REQUIREMENT: Your task is to copy the stretch of lines in the records below that begins with the line containing "EDTXSB1: Endotoxin Synthesis" and ends with the line containing "HEPKB1: LPS heptose", exactly as written, with nothing added.

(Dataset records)
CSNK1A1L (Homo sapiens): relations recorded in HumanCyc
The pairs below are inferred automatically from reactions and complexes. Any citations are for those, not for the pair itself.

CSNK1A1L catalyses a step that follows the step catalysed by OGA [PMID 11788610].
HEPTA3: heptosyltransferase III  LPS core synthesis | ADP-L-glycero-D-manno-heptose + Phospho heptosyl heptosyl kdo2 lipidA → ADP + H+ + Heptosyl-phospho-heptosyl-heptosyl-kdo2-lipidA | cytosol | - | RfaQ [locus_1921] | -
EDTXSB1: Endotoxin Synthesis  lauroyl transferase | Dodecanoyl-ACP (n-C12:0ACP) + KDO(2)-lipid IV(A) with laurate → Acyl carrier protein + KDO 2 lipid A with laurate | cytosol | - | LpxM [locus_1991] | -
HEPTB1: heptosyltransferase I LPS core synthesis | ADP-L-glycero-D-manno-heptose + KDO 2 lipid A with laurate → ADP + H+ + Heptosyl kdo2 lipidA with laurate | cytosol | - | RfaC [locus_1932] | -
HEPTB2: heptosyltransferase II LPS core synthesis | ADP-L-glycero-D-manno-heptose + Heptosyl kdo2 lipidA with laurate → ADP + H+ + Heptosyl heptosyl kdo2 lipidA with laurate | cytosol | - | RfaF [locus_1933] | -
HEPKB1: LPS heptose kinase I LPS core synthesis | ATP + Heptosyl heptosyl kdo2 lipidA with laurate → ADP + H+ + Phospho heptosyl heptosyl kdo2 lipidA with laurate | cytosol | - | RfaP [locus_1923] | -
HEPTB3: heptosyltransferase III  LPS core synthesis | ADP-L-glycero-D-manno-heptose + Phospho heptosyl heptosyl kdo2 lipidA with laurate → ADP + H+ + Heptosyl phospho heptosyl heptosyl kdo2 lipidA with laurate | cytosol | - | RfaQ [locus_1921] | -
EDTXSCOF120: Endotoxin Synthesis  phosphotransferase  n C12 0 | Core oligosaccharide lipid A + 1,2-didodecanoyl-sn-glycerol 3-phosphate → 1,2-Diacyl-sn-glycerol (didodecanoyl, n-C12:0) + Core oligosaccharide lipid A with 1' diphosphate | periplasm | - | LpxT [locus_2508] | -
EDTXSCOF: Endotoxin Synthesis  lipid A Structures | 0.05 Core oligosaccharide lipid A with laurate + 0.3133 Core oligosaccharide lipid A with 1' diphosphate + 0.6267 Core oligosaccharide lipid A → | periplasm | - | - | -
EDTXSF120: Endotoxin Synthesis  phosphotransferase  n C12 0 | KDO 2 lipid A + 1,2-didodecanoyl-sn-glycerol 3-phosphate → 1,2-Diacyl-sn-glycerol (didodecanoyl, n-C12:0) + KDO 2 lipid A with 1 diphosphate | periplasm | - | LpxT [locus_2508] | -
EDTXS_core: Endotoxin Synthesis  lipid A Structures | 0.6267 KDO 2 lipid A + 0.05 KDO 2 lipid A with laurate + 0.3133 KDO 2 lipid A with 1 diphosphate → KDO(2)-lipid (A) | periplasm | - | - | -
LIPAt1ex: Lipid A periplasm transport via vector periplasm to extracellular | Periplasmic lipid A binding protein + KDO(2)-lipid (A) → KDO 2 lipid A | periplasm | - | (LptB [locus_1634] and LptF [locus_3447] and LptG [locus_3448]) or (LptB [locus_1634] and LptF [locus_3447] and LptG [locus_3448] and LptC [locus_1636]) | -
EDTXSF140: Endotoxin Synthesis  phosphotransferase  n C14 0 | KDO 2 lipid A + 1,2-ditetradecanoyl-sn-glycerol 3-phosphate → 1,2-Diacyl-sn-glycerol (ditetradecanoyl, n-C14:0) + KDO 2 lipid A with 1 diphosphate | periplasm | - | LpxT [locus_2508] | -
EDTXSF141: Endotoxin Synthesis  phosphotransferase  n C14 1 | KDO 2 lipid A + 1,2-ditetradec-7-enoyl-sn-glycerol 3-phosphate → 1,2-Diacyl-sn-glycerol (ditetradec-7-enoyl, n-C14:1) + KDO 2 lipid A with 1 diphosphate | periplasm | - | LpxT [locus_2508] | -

TASK OUTPUT:
EDTXSB1: Endotoxin Synthesis  lauroyl transferase | Dodecanoyl-ACP (n-C12:0ACP) + KDO(2)-lipid IV(A) with laurate → Acyl carrier protein + KDO 2 lipid A with laurate | cytosol | - | LpxM [locus_1991] | -
HEPTB1: heptosyltransferase I LPS core synthesis | ADP-L-glycero-D-manno-heptose + KDO 2 lipid A with laurate → ADP + H+ + Heptosyl kdo2 lipidA with laurate | cytosol | - | RfaC [locus_1932] | -
HEPTB2: heptosyltransferase II LPS core synthesis | ADP-L-glycero-D-manno-heptose + Heptosyl kdo2 lipidA with laurate → ADP + H+ + Heptosyl heptosyl kdo2 lipidA with laurate | cytosol | - | RfaF [locus_1933] | -
HEPKB1: LPS heptose kinase I LPS core synthesis | ATP + Heptosyl heptosyl kdo2 lipidA with laurate → ADP + H+ + Phospho heptosyl heptosyl kdo2 lipidA with laurate | cytosol | - | RfaP [locus_1923] | -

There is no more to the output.